But I think I'd really just have been reiterating themes that I'd already dealt with fairly comprehensively in O, America. It'd just be further variations on those first two stories, probably full of worthwhile character stuff and probably some unknowable happy accidents of storytelling that might've taken it off in a whole new direction. So maybe my worry of repeating myself is completely unfounded.

SPURGEON: One other element I think this book captures well is the spirit of the time, particularly the really queasy partying and indulgence that took place as we bounced out of the shadow of what seemed like imminent nuclear annihilation. Are there ways you think the book works as a document of its times? Is there anything in there that surprised you when you read it, maybe even some self-revelatory?

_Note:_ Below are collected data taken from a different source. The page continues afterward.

Organism: Homo sapiens
Source: TFLink, small- and large-scale evidence

Targets (36):
- SNAI1 (snail family transcriptional repressor 1)
- GEMIN7 (gem nuclear organelle associated protein 7)
- COX20 (cytochrome c oxidase assembly factor COX20)
- NUDCD3 (NudC domain containing 3)
- MZT2A (mitotic spindle organizing protein 2A)
- PCBP1 (poly(rC) binding protein 1)
- MAZ (MYC associated zinc finger protein)
- KMT5B (lysine methyltransferase 5B)
- AGBL5 (AGBL carboxypeptidase 5)
- MLEC (malectin)
- ARHGDIA (Rho GDP dissociation inhibitor alpha)
- CALM2 (calmodulin 2)
- ILF2 (interleukin enhancer binding factor 2)
- KCTD5 (potassium channel tetramerization domain containing 5)
- DGKQ (diacylglycerol kinase theta)
- DPY19L4 (dpy-19 like 4)
- ZNF839 (zinc finger protein 839)
- CALM3 (calmodulin 3)
- NOP58 (NOP58 ribonucleoprotein)
- CPPED1 (calcineurin like phosphoesterase domain containing 1)
- PRRC2A (proline rich coiled-coil 2A)
- CCDC97 (coiled-coil domain containing 97)
- IDUA (alpha-L-iduronidase)
- TRIM47 (tripartite motif containing 47)
- TMX4 (thioredoxin related transmembrane protein 4)
- MARK4 (microtubule affinity regulating kinase 4)
- CALM1 (calmodulin 1)
- MCRIP2 (MAPK regulated corepressor interacting protein 2)
- H2BC5 (H2B clustered histone 5)
- IPO4 (importin 4)
- DHRS2 (dehydrogenase/reductase 2)
- ENPP3 (ectonucleotide pyrophosphatase/phosphodiesterase 3)
- RALY (RALY heterogeneous nuclear ribonucleoprotein)
- CHMP6 (charged multivesicular body protein 6)
- MED23 (mediator complex subunit 23)
- METTL26 (methyltransferase like 26)

Transcription factor: RUVBL2 (RuvB like AAA ATPase 2)
# RP11-166D19.1

Organism: Homo sapiens
Source: miEAA, NPInter mature

microRNAs (1):
hsa-miR-106a-3p
GO term: response to nitrate
Species: Pseudomonas aeruginosa PAO1
Database: Gene Ontology annotations
Description: Any process that results in a change in state or activity of a cell or an organism (in terms of movement, secretion, enzyme production, gene expression, etc.) as a result of a nitrate stimulus.
Identifier: GO:0010167
Parent terms: is a response to nitrogen compound; is a response to oxygen-containing compound
Aspect: biological process
Evidence codes: IDA direct assay

Genes annotated directly (1):
- PA3038 (porin): involved in, IDA PMID:26459101
Organism: Mus musculus
Source: Gene Ontology annotations
Aspect: biological process
Evidence codes: IBA biological aspect of ancestor; IEA electronic annotation; ISO sequence orthology

Genes annotated directly (3):
- Cmpk1 (cytidine/uridine monophosphate kinase 1): involved in, ISO
- Cmpk2 (cytidine/uridine monophosphate kinase 2): involved in, IBA; ISO; IEA
- Dtymk (deoxythymidylate kinase): involved in, IBA

GO term: dUDP biosynthetic process
The chemical reactions and pathways resulting in the formation of dUDP, deoxyuridine diphosphate (2'-deoxy-5'-uridylyl phosphate).
Identifier: GO:0006227
Synonyms: dUDP anabolism; dUDP biosynthesis; dUDP formation; dUDP synthesis
Parent terms: is a deoxyribonucleoside diphosphate biosynthetic process; is a pyrimidine deoxyribonucleoside diphosphate biosynthetic process; is a pyrimidine deoxyribonucleotide biosynthetic process; is a dUDP metabolic process
PRDM10 (PR/SET domain 10)
Homo sapiens, ChEA3 tissue library, hematopoietic

Content: genes co-expressed with the factor in samples of this tissue

Co-expressed genes (300):
RAD51AP1P1, BECN1P2, TMED6, RP11-453D21.1, DUX4L9, TMEM185B, AC009784.4, ISCA1P6, TSPYL5, ATXN7L3B, DUX4L8, GS1-114I9.3, SLC17A5, NCK2, TEX56P, RP11-402J7.2, COX6CP17, NR2E3, YPEL2, GINM1, RP5-994D16.11, C1QTNF3, PRAMEF10, ASCL3, VN1R92P,
IGHVIII-67-2, SPANXN3, USP9YP27, CYCSP8, CT476828.1, CT476828.10, CT476828.12, CT476828.13, CT476828.14, CT476828.16, CT476828.17, CT476828.18, CT476828.19, CT476828.2, CT476828.23, CT476828.24, CT476828.25, CT476828.3, CT476828.4, CT476828.6, CT476828.9, RP11-272G22.1, RP11-93K22.7, AC006133.7, TUBB8P5,
CPXCR1, OR10J7P, OR2M7, PGAM1P9, SLC20A1P1, CST11, RP11-56P9.8, RAB28P3, FSHB, PGCKA1, RP11-7G12.2, DPP3P1, MTHFR, EEF1A1P40, SOX3, PNLIP, MTND4P31, SLC9B1P3, LMAN1L, CA15P2, VN1R34P, RP11-118M12.1, RP13-26D14.2, SSU72L4, RP11-795A2.3,
RP11-305A4.5, AQP12A, OR4D10, ADAM3B, OSTCP2, OR11K2P, TAS2R2, FAM166AP9, MBD3L4, OR1F2P, CNOT11, TRBV25OR9-2, SLC22A7, RP11-852E15.1, H2AB3, C11orf16, ADPRM, CH507-236L23.5, DUX4L20, DUX4L22, DUX4L23, DUX4L24, ORAI2, RP11-81M19.3, DUX4L25,
RP11-275N1.3, HNRNPCP9, C2CD4D, APPL1, CLUHP5, CH507-9B2.9, CAPN3, FAAP100, MTCYBP31, GNA13, DBX2, BCL2L11, RP11-64D22.5, BCRP7, RP11-343C2.7, HMGN2P24, YBX1P5, BCRP4, RP11-144O23.22, PLK5, ZDBF2, MBD3L3, PPATP2, GMPSP1, OR10H3,
HNRNPDLP4, TRIM51DP, HM190170.1, ASPHD2, RP11-445P17.5, RP11-809H16.3, OR4U1P, AQP12B, MTND5P18, RP11-707M1.7, AC007742.3, ELOCP26, RP11-404F10.6, CICP11, HDHD3, SLC36A4, FAM86FP, DNMBP, RPS2P25, NR3C1, CTA-714B7.4, NF1P12, RP11-506H20.2, RP11-62H7.3, SPTLC1P3,
RP11-572M11.2, SCML2P1, TRIM64DP, IFNA13, PCBP3, TEKT4, RP11-748L13.7, REXO2, ZNF519P4, CTD-2355J17.2, OR7E129P, RP11-294C11.3, RP11-424C20.2, SDR9C7, AC138623.1, CLEC9A, AC103563.5, SLC9A8, SNX19, TMEM139, HMGB1P15, RP11-520H14.1, HOXD3, SNRPGP18, C12orf60,
ANHX, EBLN1, ALG5, CSNK1G1, FIG4, TMEM202, HMGCS2, RP11-1252D15.1, ATG5, SPRY1, ZHX1-C8orf76, ELOCP22, ZNRF2, NCBP3, PRSS38, RPL36AP35, TPTE2P5, LETM1P2, TRIP11, RP11-723O4.3, HSPA8P18, RP11-458F8.3, GPR34, ASB14, PABPC1P1,
KARS1P1, EXOC8, SOAT2, MIA, RP11-296O14.1, LRRTM1, MYSM1, AC125238.2, CTC-457E21.5, TSPAN5, OR52K1, VLDLR, LAT2, RP11-395C3.1, SEMA5B, FAM222B, FAM181B, PON2, PAX2, RP11-178L8.1, PABPC1P12, SLC41A1, UCN2, RP11-649E7.8, RNF7,
AC018865.11, OR7E23P, CDY5P, CDY9P, CAB39L, AC009961.2, YPEL3, RP11-557J10.3, MED28P8, DPH3P1, ZNF840P, RPL12P26, SNRK, SIRT6, RP4-609E1.2, HNRNPKP4, RBMX2P5, AC130360.8, ACTR5, RPS4XP10, PSMD8P1, SMLR1, MSRA, MAPK1IP1L, S1PR2,
RP11-55K22.2, RP1-121G13.3, PLEKHB2, TCL1B, TMEM273, HHAT, MUSTN1, SLC22A24, ZXDB, PDXDC1, GAS2, ART4, PTPRD, OR4K14, ANGEL2, WBP1L, RPS15AP32, FAM27D1, AKNA, RPL5P4, RAB11FIP2, AC009022.1, TRBV12-3, ACY1, RP4-801G22.3,
HOMER2P2, NHLH2, ST8SIA4, AC007618.3, RP11-452J6.2, KPNA7, IDH1, RP11-115D7.3, AP000593.5, HAL, SAR1B, RPL12P22, RP11-24C14.1, CTD-3006G17.2, OCSTAMP, CTBP2P1, RP11-8H2.1, FAM166AP5, SMIM14, KCNN1, RP11-624D20.1, RP11-468E2.4, EEF1GP3, RP11-416N13.1, C9orf43
Organism: Canis lupus familiaris
Source: Gene Ontology annotations
Aspect: molecular function
Evidence codes: IEA electronic annotation

Genes annotated directly (1):
- SLC39A8 (solute carrier family 39 member 8): enables, IEA

GO term: zinc:bicarbonate symporter activity
Enables the transfer of a solute or solutes from one side of a membrane to the other according to the reaction: zinc(out) + HCO3-(out) = zinc(in) + HCO3-(in).
Identifier: GO:0140412
Synonyms: zinc:hydrogencarbonate symporter activity
Parent terms: is a zinc ion transmembrane transporter activity; is a monoatomic cation:bicarbonate symporter activity
# succinic semialdehyde dehydrogenase deficiency

Organism: Danio rerio
Source: Alliance of Genome Resources disease annotations
Evidence codes: IEA electronic annotation

A gamma-amino butyric acid metabolism disorder that is characterized by a deficiency of succinic semialdehyde dehydrogenase resulting in elevated levels of gamma-hydroxybutyric acid.

Associated genes (1):
- aldh5a1 (aldehyde dehydrogenase 5 family, member A1 (succinate-semialdehyde dehydrogenase)): implicated via orthology, IEA based on ALDH5A1 (Hsa)

Identifier: DOID:0060175
Synonyms: 4-hydroxybutyric aciduria; 4-hydroxybutyricaciduria; GABA metabolic defect; gamma-hydroxybutyric acidemia; gamma-hydroxybutyric aciduria; SSADH
Parent terms: is a gamma-amino butyric acid metabolism disorder; is a Developmental Disabilities; is a amino acid metabolic disorder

ABADZIS: As regards the overall atmosphere of the times, I just reflected what I saw around me. As regards the central character, I tried to reflect how he might honestly respond to things; same for all the supporting players. With a large cast of characters, you feel like it's almost an acting job -- you're making your characters perform and sometimes you need a nuanced, subtle performance, sometimes something larger. Something about the performance of this book is very "early nineties" -- the hopes of the characters in there which were drawn very much from my social circle of the time.

Hugo Tate looks to my eyes almost like it was done by another person, but at the same time it's difficult to achieve a distance from it. It's a weird feeling. I can't remember doing a lot of it, although I certainly recall the effort that went into it. It looks and feels like it was done by some other version of me, someone very different from who I am now. But if I met this kid, I think I'd be encouraging him to draw more comics.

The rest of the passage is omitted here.